The catch is the verification of votes. It's all back on a system that must, by necessity, be absolutely secure. If that security fails in any way, the entire poll is suspect. It's all very well for electronic voting machines to be verifiable, but they're fairly easy to secure by locking and sealing them and removing any network connection. An internet voting system, by definition, must be connected to the internet.I like the openness of NZ's system. I like that if I could be bothered I could watch the counting at my local polling station. I can be absolutely certain of the validity of the count, and that's comforting. If there's a dispute, the ballot papers can be counted again. A point on which I had several arguments with one of the "Direct Democracy" crowd on usenet, several years ago, was their insistence that it's good enough to have a closed system that can only be inspected by "certified" persons. The proposal was that the code be proprietary, uninspectable by the majority, even by Jo(e) Coder who probably knows more about writing secure code than the people who produced it. That was just wrong to me. Democracy dies in secret, the saying goes, and for something like that it's absolutely true. If secrecy is required to count the ballots, then something is wrong with the process.
The flip side, though, is that computer-based systems make it easier for disabled people to cast their vote for themselves. The blind can use a screen reader in the privacy of their own home. Tetraplegics and others who cannot use their hands can use their head pointers or whatever they use in the privacy of their own home. They're not compelled to reveal their choice to another person in order to exercise their democratic right. That's the biggest argument in favour of going to internet voting, and it's pretty compelling. However, the security and validity issues are massive.
-
I don't think the funding is really a problem if the will is there. All it takes to get some extra dosh lined up is ten minutes around the cabinet table on a monday morning.
It's that easy for the Chief Electoral Office to get extra funds? Really? I find that rather hard to believe. There's a reason that the Budget is handled in legislation.
-
D'oh!
-
Ian, nearly right. It's not -- if you want __italics :)
-
Kyle, I only got a C+ for my compulsory stage 1 stats paper (two years ago, too) but I'm pretty sure that's not how cumulative odds work. It's more like the number of cops multiplied by the chances of any given officer having had to use a firearm in anger in any given year multiplied by the average number of years of service of all of the police officers serving. And I don't even think that's entirely accurate.
I could email one of the stats lecturers and ask them, but they've got the better part of 3000 stage 1 stats exams to mark so I won't bother them just now.
-
Ian, you use the <qutoe></qutoe> (correctly spelled) tags to enclose whatever you're quoting. That handles the indent.

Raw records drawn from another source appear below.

ZN2t4: Zinc transport out via antiport | H+ [extracellular space] + Potassium [extracellular space] + Zinc [cytosol] → H+ [cytosol] + Potassium [cytosol] + Zinc [extracellular space] | several | - | k141_1963_34 | -
ZNabc: Zinc transport via ABC system | ATP [cytosol] + H2O [cytosol] + Zinc [extracellular space] → ADP [cytosol] + H+ [cytosol] + Phosphate [cytosol] + Zinc [cytosol] | several | 3.6.3.5 | k141_2606_142 or k141_2606_203 or k141_603_1 or (k141_1750_77 and k141_2606_142) or (k141_1750_77 and k141_2606_142 and k141_2606_202) or (k141_2606_142 and k141_2606_203 and k141_502_1) or (k141_114_10 and k141_114_8 and k141_114_9 and k141_583_3) | -
[Further reactions]
5-Carboxymethyl-2-hydroxymuconate <=> 5-Carboxy-2-oxohept-3-enedioate (R04379, EC 5.3.3.10). Catalysed by 5-carboxymethyl-2-hydroxymuconate isomerase: hpcD (Rmet_4733).
Toluene => Benzyl alcohol. Benzyl alcohol + 2 Oxidized ferredoxin + H2O <=> Toluene + Oxygen + 2 Reduced ferredoxin + 2 H+ (R02550, EC 1.14.13.-). Catalysed by toluene monooxygenase system protein A: tmoA (Rmet_1316); toluene monooxygenase system protein B: tmoB (Rmet_1315); toluene monooxygenase system ferredoxin subunit: tmoC (Rmet_1314); toluene monooxygenase system protein D: tmoD (Rmet_1313); toluene monooxygenase system protein E: tmoE (Rmet_1312); toluene monooxygenase electron transfer component: Rmet_1311.
2-Hydroxycyclohexane-1-carbonyl-CoA => 2-Oxocyclohexane-1-carbonyl-CoA. 2-Hydroxycyclohexane-1-carbonyl-CoA + NAD+ <=> 2-Oxocyclohexane-1-carbonyl-CoA + NADH + H+ (R05582, EC 1.1.1.-). Catalysed by 2-hydroxycyclohexanecarboxyl-CoA dehydrogenase: Rmet_2604.
Phthalate => cis-4,5-Dihydroxycyclohexa-1(6),2-diene-1,2-dicarboxylate. Phthalate + Oxygen + NADH + H+ <=> cis-4,5-Dihydroxycyclohexa-1(6),2-diene-1,2-dicarboxylate + NAD+ (R03630, EC 1.14.12.7). Catalysed by phthalate 4,5-dioxygenase: Rmet_5548.
Succinate + 2-Hydroxy-2,4-pentadienoate => 2-Hydroxy-6-oxonona-2,4-diene-1,9-dioate. 2-Hydroxy-2,4-pentadienoate + Succinate <=> 2-Hydroxy-6-oxonona-2,4-diene-1,9-dioate + H2O (R02603, EC 3.7.1.14). Catalysed by 2-hydroxy-6-oxonona-2,4-dienedioate hydrolase: Rmet_6150.
4-Methylcatechol => 3-Methyl-cis,cis-hexadienedioate. 4-Methylcatechol + Oxygen <=> 3-Methyl-cis,cis-hexadienedioate (R05299, EC 1.13.11.1). Catalysed by catechol 1,2-dioxygenase: catA.
3-Methyl-cis,cis-hexadienedioate <=> 3-Methylmuconolactone (R09229, EC 5.5.1.1). Catalysed by muconate cycloisomerase: catB.
Toluate => cis-1,2-Dihydroxy-4-methylcyclohexa-3,5-diene-1-carboxylate. Toluate + Oxygen + NADPH + H+ <=> cis-1,2-Dihydroxy-4-methylcyclohexa-3,5-diene-1-carboxylate + NADP+ (R05291, EC 1.14.12.-). Catalysed by benzoate/toluate 1,2-dioxygenase subunit alpha: benA; benzoate/toluate 1,2-dioxygenase subunit beta: benB; benzoate/toluate 1,2-dioxygenase reductase component: benC.
cis-1,2-Dihydroxy-4-methylcyclohexa-3,5-diene-1-carboxylate => 4-Methylcatechol. cis-1,2-Dihydroxy-4-methylcyclohexa-3,5-diene-1-carboxylate + NADP+ <=> 4-Methylcatechol + CO2 + NADPH + H+ (R05293, EC 1.3.1.67). Catalysed by dihydroxycyclohexadiene carboxylate dehydrogenase: benD.
3,4-Dihydroxybenzoate => 3-Carboxy-cis,cis-muconate. 3,4-Dihydroxybenzoate + Oxygen <=> 3-Carboxy-cis,cis-muconate (R01631, EC 1.13.11.3). Catalysed by protocatechuate 3,4-dioxygenase, alpha subunit: pcaG (Rmet_4014); protocatechuate 3,4-dioxygenase, beta subunit: pcaH (Rmet_4013).
3-Carboxy-cis,cis-muconate => 2-Carboxy-2,5-dihydro-5-oxofuran-2-acetate. 2-Carboxy-2,5-dihydro-5-oxofuran-2-acetate <=> 3-Carboxy-cis,cis-muconate (R03307, EC 5.5.1.2). Catalysed by 3-carboxy-cis,cis-muconate cycloisomerase: pcaB (Rmet_4015).
2-Carboxy-2,5-dihydro-5-oxofuran-2-acetate => 2-Oxo-2,3-dihydrofuran-5-acetate. 2-Carboxy-2,5-dihydro-5-oxofuran-2-acetate <=> 2-Oxo-2,3-dihydrofuran-5-acetate + CO2 (R03470, EC 4.1.1.44). Catalysed by 3-oxoadipate enol-lactonase / 4-carboxymuconolactone decarboxylase: pcaD.
4-Hydroxybenzoate => 3,4-Dihydroxybenzoate. 4-Hydroxybenzoate + Oxygen + NADPH + H+ <=> 3,4-Dihydroxybenzoate + NADP+ + H2O (R01298, EC 1.14.13.2). Catalysed by p-hydroxybenzoate 3-monooxygenase: pobA (Rmet_4018), pobA (Rmet_5490).
Benzoate => (1R,6S)-1,6-Dihydroxycyclohexa-2,4-diene-1-carboxylate. Benzoate + NADPH + H+ + Oxygen <=> (1R,6S)-1,6-Dihydroxycyclohexa-2,4-diene-1-carboxylate + NADP+ (R05622, EC 1.14.12.10). Catalysed by benzoate/toluate 1,2-dioxygenase subunit alpha: benA; benzoate/toluate 1,2-dioxygenase subunit beta: benB; benzoate/toluate 1,2-dioxygenase reductase component: benC.
2,3-Dihydroxytoluene => 2-Hydroxy-6-keto-2,4-heptadienoate. 2,3-Dihydroxytoluene + Oxygen <=> 2-Hydroxy-6-keto-2,4-heptadienoate (R04089, EC 1.13.11.2). Catalysed by catechol 2,3-dioxygenase: dmpB.
Toluene => o-Cresol. Toluene + Oxygen + NADH + H+ <=> o-Cresol + NAD+ + H2O (R03560, EC 1.14.13.243). Catalysed by phenol/toluene 2-monooxygenase (NADH) P3/A3: tomA3, phyC; phenol/toluene 2-monooxygenase (NADH) P1/A1: tomA1, phyA; phenol/toluene 2-monooxygenase (NADH) P2/A2: tomA2, phyB; phenol/toluene 2-monooxygenase (NADH) P4/A4: tomA4, phyD; phenol/toluene 2-monooxygenase (NADH) P5/A5: tomA5, phyE; phenol/toluene 2-monooxygenase (NADH) P0/A0: tomA0, Rmet_1787.
o-Cresol => 2,3-Dihydroxytoluene. o-Cresol + Oxygen + NADH + H+ <=> 2,3-Dihydroxytoluene + NAD+ + H2O (R03608, EC 1.14.13.243). Catalysed by phenol/toluene 2-monooxygenase (NADH) P3/A3: tomA3, phyC; phenol/toluene 2-monooxygenase (NADH) P1/A1: tomA1, phyA; phenol/toluene 2-monooxygenase (NADH) P2/A2: tomA2, phyB; phenol/toluene 2-monooxygenase (NADH) P4/A4: tomA4, phyD; phenol/toluene 2-monooxygenase (NADH) P5/A5: tomA5, phyE; phenol/toluene 2-monooxygenase (NADH) P0/A0: tomA0, Rmet_1787.
Toluene => 3-Cresol. Toluene + Oxygen + NADPH + H+ <=> 3-Cresol + NADP+ + H2O (R03562, EC 1.14.13.-). Catalysed by toluene monooxygenase system protein A: tmoA; toluene monooxygenase system protein B: tmoB; toluene monooxygenase system ferredoxin subunit: tmoC; toluene monooxygenase system protein D: tmoD; toluene monooxygenase system protein E: tmoE; toluene monooxygenase electron transfer component: Rmet_1311.
Toluene => 4-Cresol. Toluene + NADH + H+ + Oxygen <=> 4-Cresol + NAD+ + H2O (R05666, EC 1.14.13.236). Catalysed by toluene monooxygenase system protein A: tmoA; toluene monooxygenase system protein B: tmoB; toluene monooxygenase system ferredoxin subunit: tmoC; toluene monooxygenase system protein D: tmoD; toluene monooxygenase system protein E: tmoE; toluene monooxygenase electron transfer component: Rmet_1311.
Phenol => 4-Hydroxybenzoate. 4-Hydroxybenzoate <=> Phenol + CO2 (R01238, EC 4.1.1.61). Catalysed by flavin prenyltransferase: ubiX (Rmet_3205).
3-Vinylcatechol => 2-Hydroxy-6-oxoocta-2,4,7-trienoate. 3-Vinylcatechol + Oxygen <=> 2-Hydroxy-6-oxoocta-2,4,7-trienoate (R05404, EC 1.13.11.2). Catalysed by catechol 2,3-dioxygenase: dmpB.
2-Hydroxy-6-oxoocta-2,4,7-trienoate => Acrylic acid + 2-Hydroxy-2,4-pentadienoate. 2-Hydroxy-6-oxoocta-2,4,7-trienoate + H2O <=> 2-Hydroxy-2,4-pentadienoate + Acrylic acid (R05362, EC 3.7.1.9). Catalysed by 2-hydroxymuconate-semialdehyde hydrolase: Rmet_1306.
2-Chloromaleylacetate => 2-Maleylacetate. 2-Chloromaleylacetate + NADH <=> 2-Maleylacetate + NAD+ + Cl- (R05355, EC 1.3.1.32). Catalysed by maleylacetate reductase: macA (Rmet_5063).
3-(3-Hydroxyphenyl)propanoic acid => 3-(2,3-Dihydroxyphenyl)propanoate. 3-(3-Hydroxyphenyl)propanoic acid + Oxygen + NADH + H+ <=> 3-(2,3-Dihydroxyphenyl)propanoate + H2O + NAD+ (R06786, EC 1.14.13.127). Catalysed by 3-(3-hydroxy-phenyl)propionate hydroxylase: Rmet_0339.
1-Hydroxymethylnaphthalene => 1-Naphthaldehyde. 1-Hydroxymethylnaphthalene + NAD+ <=> 1-Naphthaldehyde + NADH + H+ (R06917, EC 1.1.1.1). Catalysed by S-(hydroxymethyl)glutathione dehydrogenase / alcohol dehydrogenase: Rmet_0545, frmA (Rmet_4784); alcohol dehydrogenase, propanol-preferring: adh (Rmet_1093), Rmet_5545.
(2-Naphthyl)methanol => 2-Naphthaldehyde. (2-Naphthyl)methanol + NAD+ <=> 2-Naphthaldehyde + NADH + H+ (R06927, EC 1.1.1.1). Catalysed by S-(hydroxymethyl)glutathione dehydrogenase / alcohol dehydrogenase: Rmet_0545, frmA; alcohol dehydrogenase, propanol-preferring: adh, Rmet_5545.
2-Bromomaleylacetate => 2-Maleylacetate. 2-Bromomaleylacetate + NADH + H+ <=> 2-Maleylacetate + NAD+ + Bromide (R07781, EC 1.3.1.32). Catalysed by maleylacetate reductase: macA.
2-Fluorobenzoate => 6-Fluorocyclohexadiene-cis,cis-1,2-diol-1-carboxylate. 2-Fluorobenzoate + NADH + H+ + Oxygen <=> 6-Fluorocyclohexadiene-cis,cis-1,2-diol-1-carboxylate + NAD+ (R08101, EC 1.14.12.10). Catalysed by benzoate/toluate 1,2-dioxygenase subunit alpha: benA; benzoate/toluate 1,2-dioxygenase subunit beta: benB; benzoate/toluate 1,2-dioxygenase reductase component: benC.
3-Fluorobenzoate => 5-Fluorocyclohexadiene-cis,cis-1,2-diol-1-carboxylate. 3-Fluorobenzoate + NADH + H+ + Oxygen <=> 5-Fluorocyclohexadiene-cis,cis-1,2-diol-1-carboxylate + NAD+ (R08109, EC 1.14.12.10). Catalysed by benzoate/toluate 1,2-dioxygenase subunit alpha: benA; benzoate/toluate 1,2-dioxygenase subunit beta: benB; benzoate/toluate 1,2-dioxygenase reductase component: benC.
5-Fluorocyclohexadiene-cis,cis-1,2-diol-1-carboxylate => 4-Fluorocatechol. 5-Fluorocyclohexadiene-cis,cis-1,2-diol-1-carboxylate + NAD+ <=> 4-Fluorocatechol + NADH + CO2 + H+ (R08112, EC 1.3.1.25). Catalysed by dihydroxycyclohexadiene carboxylate dehydrogenase: benD.
4-Fluorobenzoate => 4-Fluorocyclohexadiene-cis,cis-1,2-diol-1-carboxylate. 4-Fluorobenzoate + NADH + H+ + Oxygen <=> 4-Fluorocyclohexadiene-cis,cis-1,2-diol-1-carboxylate + NAD+ (R08110, EC 1.14.12.10). Catalysed by benzoate/toluate 1,2-dioxygenase subunit alpha: benA; benzoate/toluate 1,2-dioxygenase subunit beta: benB; benzoate/toluate 1,2-dioxygenase reductase component: benC.
4-Fluorocyclohexadiene-cis,cis-1,2-diol-1-carboxylate => 4-Fluorocatechol. 4-Fluorocyclohexadiene-cis,cis-1,2-diol-1-carboxylate + NAD+ <=> 4-Fluorocatechol + NADH + CO2 + H+ (R08113, EC 1.3.1.25). Catalysed by dihydroxycyclohexadiene carboxylate dehydrogenase: benD.
IAI1 (AuReMe/MeneVal): sucrose degradation V (sucrose alpha-glucosidase)
Organism: an organism or community that the file does not name
4 reactions and 6 genes.

1. Sucrose-6-phosphate hydrolase (beta-fructofuranosidase) (Sucrase) (Invertase)
   sucrose + H2O => β-D-fructofuranose + D-glucopyranose  (cytosol)
   Genes: ECIAI1_2428

2. ATP:D-fructose 1-phosphotransferase
   β-D-fructofuranose + ATP => H+ + β-D-fructofuranose 1-phosphate + ADP  (cytosol)
   Genes: ECIAI1_4083

3. fructose-bisphosphate aldolase, class II
   β-D-fructofuranose 1-phosphate <=> glycerone phosphate + D-glyceraldehyde  (cytosol)
   Genes: (ECIAI1_3045) or (ECIAI1_2171) or (ECIAI1_1836)

4. triosephosphate isomerase
   D-glyceraldehyde 3-phosphate <=> glycerone phosphate  (cytosol)
   Genes: ECIAI1_4124

Genes: ECIAI1_2428, ECIAI1_4083, ECIAI1_3045, ECIAI1_2171, ECIAI1_1836, ECIAI1_4124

Putting two _ characters either side of the text you want italicised does the trick.
-
Wasn't the first CIR basically "do you like firefighters?"
I was rather too young (14 at the time) to vote on that one, but that's a very, very simplified version of the matter. "Do you think Roger Estall is an insurance industry stooge who wants to save his pals lots of money at the expense of public safety?" would've been equally accurate.
As for the semantics, a "justification" as you put it isn't an automatic way out of prosecution. If it were, she of the riding crop and cane would never have ended up in court. Similarly the cops up on assault charges for spraying and beating a prisoner in a cell would be exempt because police officers are permitted to use force in the execution of their duties. So, clearly, a justification isn't an automatic pass.